Annual Rh rates had a significant main effect on year with no significant fertilizer treatment and interaction effects, but annual Rs rates and fertilizer treatment did not generate any significant main and interaction effects (Table 2). There was a significant effect on mean annual soil temperature during the study period, but soil temperature was not affected by fertilizer application. Annual Rs rates were not significantly affected by the compound fertilizer types for two years, although the rates were slightly higher in the N3P4K1 than in the P4K1 or the control treatments (Table 2). Additionally, mean annual Rh rates were not significantly different among the compound fertilizer types and the control. Mean annual Rs rates (µmol·m2·s1) were same between 2011 (3.02) and 2012 (3.02), but Rh rates were significantly lower in 2012 (1.77) than in 2011 (2.17).
Rh rates of the fertilizer treatments in 2011 represented 78% for the N3P4K1 treatment, 75% for the P4K1 treatments, and 63% of Rs rates in the control treatment. In comparison, the Rh rates of the fertilizer treatments in 2012 were 51% for the N3P4K1, 58% for the P4K1, and 68% of Rs rates in the control treatment (Table 3). Rh rates after the second year following fertilizer application fell to 27% for the N3P4K1 and 17% in P4K1 treatments, respectively, while an increase of 5% in the control treatment was comparable to the first year’s fertilizer application.

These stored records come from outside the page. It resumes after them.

Regulon: augustus_masked-scaffold00457-abinit-gene-0.1 targets (part 5 of 5)
Species: Castanea mollissima
Database: PlantRegMap

Genes with the motif in their promoter, continued:
maker-scaffold10184-snap-gene-0.10 maker-scaffold10196-augustus-gene-0.14 maker-scaffold10230-augustus-gene-0.7 maker-scaffold10254-augustus-gene-0.7 maker-scaffold10275-snap-gene-0.13 maker-scaffold10303-snap-gene-0.12 maker-scaffold10351-augustus-gene-0.13 maker-scaffold10360-snap-gene-0.13 maker-scaffold10362-augustus-gene-0.3 maker-scaffold10375-snap-gene-0.12 maker-scaffold10388-augustus-gene-0.6 maker-scaffold10404-augustus-gene-0.3 maker-scaffold10418-augustus-gene-0.4 maker-scaffold10426-snap-gene-0.8 maker-scaffold10447-snap-gene-0.12 maker-scaffold10456-augustus-gene-0.12 maker-scaffold10513-augustus-gene-0.11 maker-scaffold10521-augustus-gene-0.8 maker-scaffold10558-augustus-gene-0.7 maker-scaffold10579-augustus-gene-0.4 maker-scaffold10580-snap-gene-0.12 maker-scaffold10593-augustus-gene-0.8 maker-scaffold10619-snap-gene-0.13 maker-scaffold10634-augustus-gene-0.7 maker-scaffold10801-snap-gene-0.8
maker-scaffold10805-snap-gene-0.10 maker-scaffold10810-snap-gene-0.10 maker-scaffold10821-augustus-gene-0.7 maker-scaffold10840-augustus-gene-0.8 maker-scaffold10988-snap-gene-0.10 maker-scaffold10990-augustus-gene-0.7 maker-scaffold11006-snap-gene-0.10 maker-scaffold11057-snap-gene-0.9 maker-scaffold11119-snap-gene-0.14 maker-scaffold11142-augustus-gene-0.12 maker-scaffold11152-augustus-gene-0.11 maker-scaffold11271-snap-gene-0.24 maker-scaffold11278-snap-gene-0.7 maker-scaffold11314-augustus-gene-0.5 maker-scaffold11347-augustus-gene-0.10 maker-scaffold11430-snap-gene-0.8 maker-scaffold11432-snap-gene-0.8 maker-scaffold11477-snap-gene-0.9 maker-scaffold11497-augustus-gene-0.7 maker-scaffold11501-snap-gene-0.16 maker-scaffold11540-augustus-gene-0.6 maker-scaffold11572-augustus-gene-0.4 maker-scaffold11605-snap-gene-0.13 maker-scaffold11640-augustus-gene-0.5 maker-scaffold11641-snap-gene-0.9
maker-scaffold11644-augustus-gene-0.7 maker-scaffold11644-snap-gene-0.8 maker-scaffold11691-snap-gene-0.10 maker-scaffold11700-augustus-gene-0.4 maker-scaffold11740-snap-gene-0.8 maker-scaffold11777-augustus-gene-0.6 maker-scaffold11793-augustus-gene-0.6 maker-scaffold11883-augustus-gene-0.10 maker-scaffold11897-augustus-gene-0.9 maker-scaffold11954-snap-gene-0.10 maker-scaffold11988-snap-gene-0.16 maker-scaffold12040-snap-gene-0.9 maker-scaffold12041-augustus-gene-0.11 maker-scaffold12052-augustus-gene-0.5 maker-scaffold12065-snap-gene-0.6 maker-scaffold12068-augustus-gene-0.10 maker-scaffold12086-augustus-gene-0.12 maker-scaffold12124-snap-gene-0.4 maker-scaffold12150-snap-gene-0.10 maker-scaffold12173-augustus-gene-0.10 maker-scaffold12206-augustus-gene-0.5 maker-scaffold12279-snap-gene-0.4 maker-scaffold12295-snap-gene-0.9 maker-scaffold12299-augustus-gene-0.7 maker-scaffold12325-snap-gene-0.10
Glycolipid desaturation

Organism: Secale cereale
Source: Plant Reactome R-SCR-1119300

Inferred computationally, by protein orthology, from the curated rice pathway; names of forms and residue numbers follow that pathway's proteins.

Parent pathway: Fatty acid and lipid metabolism

Steps, following the curated links (steps without a link are placed after those that make their inputs):

Step 1. 18:1-16:1-MGDG->18:2-16:1-MGDG
Inputs: 18:1-16:1-MGDG
Outputs: 18:2-16:1-MGDG
Compartment: cytosol
Enzyme or catalyst: Omega-6-fatty acid desaturase, omega-6 fatty acid desaturase activity
Where:
  Omega-6-fatty acid desaturase = any of SECCE6Rv1G0403700, Homologues of fatty acid desaturase (LOC_OS02G48560.1)
  Homologues of fatty acid desaturase (LOC_OS02G48560.1) = any of SECCE6Rv1G0403690, SECCE6Rv1G0404460
Followed by: step 2

Step 2. 18:2-16:1-MGDG->18:3-16:1-MGDG
Inputs: 18:2-16:1-MGDG
Outputs: 18:3-16:1-MGDG
Compartment: cytosol
Enzyme or catalyst: Omega-3 fatty acid desaturase, omega-3 fatty acid desaturase activity (EC 1.14.99)
Where:
  Omega-3 fatty acid desaturase = any of SECCE2Rv1G0069340, SECCE7Rv1G0479330, Homologues of omega-3 fatty acid desaturase (LOC_OS11G01340.1)
  Homologues of omega-3 fatty acid desaturase (LOC_OS11G01340.1) = any of SECCE4Rv1G0231320, SECCE5Rv1G0320060
Followed by: step 3

Step 3. 18:3-16:1-MGDG->18:3-16:2-MGDG
Inputs: 18:3-16:1-MGDG
Outputs: 18:3-16:2-MGDG
Compartment: cytosol
Enzyme or catalyst: Omega-6-fatty acid desaturase, omega-6 fatty acid desaturase activity
Followed by: step 8

Step 4. 18:2-16:1-MGDG->18:2-16:2-MGDG
Inputs: 18:2-16:1-MGDG
Outputs: 18:2-16:2-MGDG
Compartment: cytosol
Enzyme or catalyst: Omega-6-fatty acid desaturase, omega-6 fatty acid desaturase activity
Followed by: step 9

Step 5. 18:1-16:1-MGDG->18:1-16:2-MGDG
Inputs: 18:1-16:1-MGDG
Outputs: 18:1-16:2-MGDG
Compartment: cytosol
Enzyme or catalyst: Omega-6-fatty acid desaturase, omega-6 fatty acid desaturase activity
Followed by: step 10, step 6

Step 6. 18:1-16:2-MGDG->18:2-16:2-MGDG
Inputs: 18:1-16:2-MGDG
Outputs: 18:2-16:2-MGDG
Compartment: cytosol
Enzyme or catalyst: Omega-6-fatty acid desaturase, omega-6 fatty acid desaturase activity
Followed by: step 9, step 7

Step 7. 18:2-16:2-MGDG->18:3-16:2-MGDG
Inputs: 18:2-16:2-MGDG
Outputs: 18:3-16:2-MGDG
Compartment: cytosol
Enzyme or catalyst: Omega-3 fatty acid desaturase, omega-3 fatty acid desaturase activity (EC 1.14.99)
Followed by: step 8

Step 8. 18:3-16:2-MGDG->18:3-16:3-MGDG
Inputs: 18:3-16:2-MGDG
Outputs: 18:3-16:3-MGDG
Compartment: cytosol
Enzyme or catalyst: Omega-3 fatty acid desaturase, omega-3 fatty acid desaturase activity (EC 1.14.99)

Step 9. 18:2-16:2-MGDG->18:2-16:3-MGDG
Inputs: 18:2-16:2-MGDG
Outputs: 18:2-16:3-MGDG
Compartment: cytosol
Enzyme or catalyst: Omega-3 fatty acid desaturase, omega-3 fatty acid desaturase activity (EC 1.14.99)
Followed by: step 12

Step 10. 18:1-16:2-MGDG->18:1-16:3-MGDG
Inputs: 18:1-16:2-MGDG
Outputs: 18:1-16:3-MGDG
Compartment: cytosol
Enzyme or catalyst: Omega-3 fatty acid desaturase, omega-3 fatty acid desaturase activity (EC 1.14.99)
Followed by: step 11

Step 11. 18:1-16:3-MGDG->18:2-16:3-MGDG
Inputs: 18:1-16:3-MGDG
Outputs: 18:2-16:3-MGDG
Compartment: cytosol
Enzyme or catalyst: Omega-6-fatty acid desaturase, omega-6 fatty acid desaturase activity
Followed by: step 12

Step 12. 18:2-16:3-MGDG->18:3-16:3-MGDG
Inputs: 18:2-16:3-MGDG
Outputs: 18:3-16:3-MGDG
Compartment: cytosol
Enzyme or catalyst: Omega-3 fatty acid desaturase, omega-3 fatty acid desaturase activity (EC 1.14.99)

Step 13. 18:1-16:0-MGDG->18:2-16:0-MGDG
Inputs: 18:1-16:0-MGDG
Outputs: 18:2-16:0-MGDG
Compartment: cytosol
Enzyme or catalyst: Omega-6-fatty acid desaturase, omega-6 fatty acid desaturase activity
Followed by: step 14

Step 14. 18:2-16:0-MGDG->18:3-16:0-MGDG
Inputs: 18:2-16:0-MGDG
Outputs: 18:3-16:0-MGDG
Compartment: cytosol
Enzyme or catalyst: Omega-3 fatty acid desaturase, omega-3 fatty acid desaturase activity (EC 1.14.99)

Step 15. 18:2-18:2-DGDG->18:3-18:2-DGDG
Inputs: 18:2-18:2-DGDG
Outputs: 18:3-18:2-DGDG
Compartment: cytosol
Enzyme or catalyst: Omega-3 fatty acid desaturase, omega-3 fatty acid desaturase activity (EC 1.14.99)
Followed by: step 16

Step 16. 18:3-18:2-DGDG->18:3-18:3-DGDG
Inputs: 18:3-18:2-DGDG
Outputs: 18:3-18:3-DGDG
Compartment: cytosol
Enzyme or catalyst: Omega-3 fatty acid desaturase, omega-3 fatty acid desaturase activity (EC 1.14.99)

Step 17. 18:2-18:2-DGDG->18:2-18:3-DGDG
Inputs: 18:2-18:2-DGDG
Outputs: 18:2-18:3-DGDG
Compartment: cytosol
Enzyme or catalyst: Omega-3 fatty acid desaturase, omega-3 fatty acid desaturase activity (EC 1.14.99)
Followed by: step 18

Step 18. 18:2-18:3-DGDG->18:3-18:3-DGDG
Inputs: 18:2-18:3-DGDG
Outputs: 18:3-18:3-DGDG
Compartment: cytosol
Enzyme or catalyst: Omega-3 fatty acid desaturase, omega-3 fatty acid desaturase activity (EC 1.14.99)

Step 19. 18:1-16:0-DGDG->18:2-16:0-DGDG
Inputs: 18:1-16:0-DGDG
Outputs: 18:2-16:0-DGDG
Compartment: cytosol
Enzyme or catalyst: Omega-6-fatty acid desaturase, omega-6 fatty acid desaturase activity
Followed by: step 20

Step 20. 18:2-16:0-DGDG->18:3-16:0-DGDG
Inputs: 18:2-16:0-DGDG
Outputs: 18:3-16:0-DGDG
Compartment: cytosol
Enzyme or catalyst: Omega-3 fatty acid desaturase, omega-3 fatty acid desaturase activity (EC 1.14.99)

Step 21. 18:2-18:2-MGDG->18:2-18:3-MGDG
Inputs: 18:2-18:2-MGDG
Outputs: 18:2-18:3-MGDG
Compartment: cytosol
Enzyme or catalyst: Omega-3 fatty acid desaturase, omega-3 fatty acid desaturase activity (EC 1.14.99)
Followed by: step 22

Step 22. 18:2-18:3-MGDG->18:3-18:3-MGDG
Inputs: 18:2-18:3-MGDG
Outputs: 18:3-18:3-MGDG
Compartment: cytosol
Enzyme or catalyst: Omega-3 fatty acid desaturase, omega-3 fatty acid desaturase activity (EC 1.14.99)

Step 23. 18:2-18:2-MGDG->18:3-18:2-MGDG
Inputs: 18:2-18:2-MGDG
Outputs: 18:3-18:2-MGDG
Compartment: cytosol
Enzyme or catalyst: Omega-3 fatty acid desaturase, omega-3 fatty acid desaturase activity (EC 1.14.99)
Followed by: step 24

Step 24. 18:3-18:2-MGDG->18:3-18:3-MGDG
Inputs: 18:3-18:2-MGDG
Outputs: 18:3-18:3-MGDG
Compartment: cytosol
Enzyme or catalyst: Omega-3 fatty acid desaturase, omega-3 fatty acid desaturase activity (EC 1.14.99)

Step 25. 16:0-18:2-DGDG->16:0-18:3-DGDG
Inputs: 16:0-18:2-DGDG
Outputs: 16:0-18:3-DGDG
Compartment: cytosol
Enzyme or catalyst: Omega-3 fatty acid desaturase, omega-3 fatty acid desaturase activity (EC 1.14.99)

Genes (7): SECCE2Rv1G0069340, SECCE4Rv1G0231320, SECCE5Rv1G0320060, SECCE6Rv1G0403690, SECCE6Rv1G0403700, SECCE6Rv1G0404460, SECCE7Rv1G0479330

Ra rates (Rs–Rh) in 2011 were 22%–25% in the fertilizer treatments and 37% of Rs rates in the control treatment, respectively, while the rates in 2012 were 42%–49% in the fertilizer treatments and 32% of Rs rates in the control treatment, respectively (Table 3).

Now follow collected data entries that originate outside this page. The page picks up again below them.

traumatin and (Z)-3-hexen-1-yl acetate biosynthesis

Organism: Dianthus caryophyllus
Source: CarnationCyc enzyme list, placed on PMN pathways by enzyme name (computationally predicted pathway/genome database)

Identifier: PWY-5410
Synonyms: 13-lipoxygenase and 13-hydroperoxide lyase pathway; 13-LOX and 13-HPL pathway
Pathway class: Fatty Acid Derivative Biosynthesis
Evidence in the reference record: experimental
References: PMID 1221977, 11828481, 7567995, 9701595

Summary (from the reference record of this pathway):
Lipoxygenases (LOX) are ubiquitous enzymes in eukaryotes. Depending on the positional specificities, they are further classified as 9-LOX and 13-LOX, converting poly unsaturated fatty acids to 9-hydroperoxides and 13-hydroperoxides, respectively. In plants, most reported LOXs are 13-LOXs, which is important in the biosynthesis of the plant hormone jasmonic acid (jasmonic acid biosynthesis). The hydroperoxide intermediates can be converted to aldehydes and oxoacids by hydroperoxide lyases (HPL). HPLs are divided into two groups, 9-HPL and 13-HPL, depending on their substrate preferences, either being 9-hydroperoxides, or 13-hydroperoxides. 13-HPL activity has been detected in many plants. It leads to the biosynthesis of the regulatory molecule traumatin (12-oxo-trans-10-dodecenoate). In addition, the aldehydes and alcohols produced by 13-HPL give the flavors and tastes to plants, such as the cucumber odor.

Reaction steps:
1. dioxygen + α-linolenate => 13(S)-HPOTE (EC 1.13.11.12; RXN-1321)
   enzyme: linolenate 13S-lipoxygenase, encoded by DCA60696, DCA36474, DCA52138, DCA52139, DCA27223, DCA27844, DCA8531, DCA4960
2. 13(S)-HPOTE => (9Z)-12-oxo-dodec-9-enoate + (Z)-3-hexanal (EC 4.2.1.M19, 4.2.1.M17; RXN-1345)
   enzyme: 13-HPOTE lyase, encoded by DCA25664, DCA1583
3. (Z)-3-hexanal => (E)-2-hexenal (RXN-1346; spontaneous)
4. (E)-2-hexenal + NADPH + H+ => (E)-2-hexenol + NADP+ (EC 1.1.1.2; RXN-12299)
   enzyme: trans-2-hexenal reductase, encoded by DCA35662, DCA35663, DCA292, DCA25818, DCA18934, DCA6097, DCA61101, DCA8198, DCA40782, DCA9254, DCA9255, DCA4210, DCA33503, DCA33504, DCA3393, DCA3394, DCA15737
5. (Z)-3-hexanal + NADH + H+ => (Z)-hex-3-en-ol + NAD+ (RXN-1347)
   no enzyme is linked to this step in the database
   follows step 2
6. acetyl-CoA + (Z)-hex-3-en-ol => (3Z)-hex-3-en-1-yl acetate + coenzyme A (EC 2.3.1.195; RXN-11852)
   no enzyme is linked to this step in the database
7. linoleate + dioxygen => (13S)-HPODE (EC 1.13.11.12; LIPOXYGENASE-RXN)
   enzyme: linoleate 13S-lipoxygenase, encoded by DCA60696, DCA36474, DCA52138, DCA52139, DCA27223, DCA27844, DCA8531, DCA4960
8. (13S)-HPODE => (9Z)-12-oxo-dodec-9-enoate + 1-hexanal (EC 4.2.1.M19, 4.2.1.M17; HYDROHEX-RXN)
   enzyme: 13-HPODE lyase, encoded by DCA25664, DCA1583
9. (9Z)-12-oxo-dodec-9-enoate => traumatin (RXN-1349)
   no enzyme is linked to this step in the database
   follows step 2

Genes (27): DCA60696, DCA36474, DCA52138, DCA52139, DCA27223, DCA27844, DCA8531, DCA4960, DCA25664, DCA1583, DCA35662, DCA35663, DCA292, DCA25818, DCA18934, DCA6097, DCA61101, DCA8198, DCA40782, DCA9254, DCA9255, DCA4210, DCA33503, DCA33504, DCA3393, DCA3394, DCA15737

3.4. Temperature Dependency of Rh and Rs

The exponential relationships between Rs and Rh rates and the corresponding soil temperature (Figure 4) were significant (Rh: R2 = 0.86–0.90, p < 0.05; Rs: R2 = 0.86–0.91, p < 0.05) in the fertilizer and control treatments. Soil temperature explained 86% to 91% of the variation in Rs and Rh rates in the fertilizer and control treatments. Q10 values in Rs rates were 3.47 for the N3P4K1 treatment, 3.62 for the P4K1 treatment, and 3.60 in the control treatments, while Q10 values in Rh rates were 3.60 for the N3P4K1 treatment, 3.64 for the P4K1 treatment, and 3.59 in the control treatment.

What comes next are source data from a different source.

EMBL GEMs Bradyrhizobium erythrophlei GAS401: Amino acids and related molecules
Organism: Bradyrhizobium erythrophlei GAS401
14 reactions and 11 genes.
The model file names no subsystems; reactions are grouped by the subsystem or pathway that their identifiers have in BiGG, VMH, KEGG or MetaCyc.

reaction | equation | compartment | EC | gene rule | PMID
Arginase | L-Arginine + H2O -> Urea + L Ornithine | cytosol | 3.5.3.1 | WP_072821769.1 | -
Ornithine carbamoyltransferase | Carbamoyl phosphate + L Ornithine <-> L-Citrulline + H+ + Phosphate | cytosol | 2.1.3.3 | WP_072817915.1 | -
Ornithine transaminase | 2-Oxoglutarate + L Ornithine -> L-Glutamate + L-Glutamate 5-semialdehyde | cytosol | 2.6.1.13 | WP_072818124.1 | -
Histidinol phosphate transaminase | L-Glutamate + 3-(Imidazol-4-yl)-2-oxopropyl phosphate -> 2-Oxoglutarate + H+ + L-Histidinol phosphate | cytosol | 2.6.1.9 | WP_072818404.1 or WP_072819842.1 | -
Dihydroxy acid dehydratase  2 3 dihydroxy 3 methylpentanoate | (R)-2,3-Dihydroxy-3-methylpentanoate -> H2O + R 2 Oxo 3 methylpentanoate | cytosol | - | WP_072818183.1 | -
Isoleucine dehydrogenase | H2O + L-Isoleucine + NAD+ <-> H+ + NADH + Ammonium + R 2 Oxo 3 methylpentanoate | cytosol | 1.4.1.20, 1.4.1.9 | - | -
Formimidoylglutamase | H2O + N-Formimidoyl-L-glutamate -> L-Glutamate + Formamide | cytosol | 3.5.3.8 | - | -
Gamma glutamyltransferase | Reduced glutathione + H2O <-> Cys-Gly + L-Glutamate | extracellular space | 3.4.19, 3.4.19.13 | WP_072816496.1 | -
Imidazoleglycerol phosphate dehydratase | D-erythro-1-(Imidazol-4-yl)glycerol 3-phosphate + H+ -> H2O + 3-(Imidazol-4-yl)-2-oxopropyl phosphate | cytosol | 4.2.1.19 | WP_072818400.1 | -
Phosphoribosyl AMP cyclohydrolase | H+ + H2O + 1-(5-Phosphoribosyl)-AMP -> 1-(5-Phosphoribosyl)-5-[(5-phosphoribosylamino)methylideneamino]imidazole-4-carboxamide | cytosol | 3.5.4.19 | WP_072822891.1 | -
O succinylhomoserine lyase  methanethiol | O-Succinyl-L-homoserine + Methanethiol -> H+ + L-Methionine + Succinate | cytosol | 4.2.99.9 | - | -
L methionine R oxide  H2O2 | Hydrogen peroxide + L-Methionine -> H2O + L methionine R oxide | cytosol | - | WP_072817093.1 | -
L methionine R oxide reductase  trdrd | Reduced thioredoxin + L methionine R oxide -> H2O + L-Methionine + Oxidized thioredoxin | cytosol | - | WP_072817093.1 | -
2 keto 4 methylthiobutyrate transamination | L-Aspartate + 2-keto-4-methylthiobutyrate -> L-Methionine + Oxaloacetate | cytosol | - | WP_072826616.1 | -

3.5. Relationships between Rs and Rh Rates

Rh rates were positively correlated (r = 0.91–0.95, p < 0.05) to Rs for all treatments (Figure 5). The correlation coefficient between Rs and Rh rates in the P4K1 treatment (r = 0.95, p < 0.05) was slightly higher than the other treatments (r = 0.91–0.92, p < 0.05). In addition, the regressions in the fertilizer and control treatments represented a linear relationship with similar slopes among the treatments.

4. Discussion

Fertilizer application revealed a significant effect on the monthly Rs rates, but the monthly Rh rates were generally less influenced by the compound fertilizer types. The monthly Rs rates in the early growing season were significantly higher in the N3P4K1 fertilizer application compared with the control treatment. This finding may be related to Ra rates induced by root growth activities in spring [13] following the N3P4K1 treatment. However, less monthly variations in Rh rates indicate that microbial activity in fertilizer treatments could be limited by other environmental factors, rather than by the changes in N availability after fertilizer application because extractable soil NH4+ concentration was consistently greater from the N3P4K1 treatments than from the P4K1 or control treatments (Figure 3). For example, soil temperature explained the majority of temporal variations in Rs and Rh rates in the fertilizer and control treatments because microbial decay and root growth activities were temperature-dependent [22,23,24]. Studies in Korean forest stands have reported that seasonal Rs and Rh rates correlated strongly to seasonal fluctuations in soil temperature [2,15] because of no monthly fluctuation in soil water content [2,25]. In addition, the variation in Rs and Rh rates at the seasonal scale was affected by limiting soil water content, such as decreasing soil matric potential or high soil water content [2,23,24,26].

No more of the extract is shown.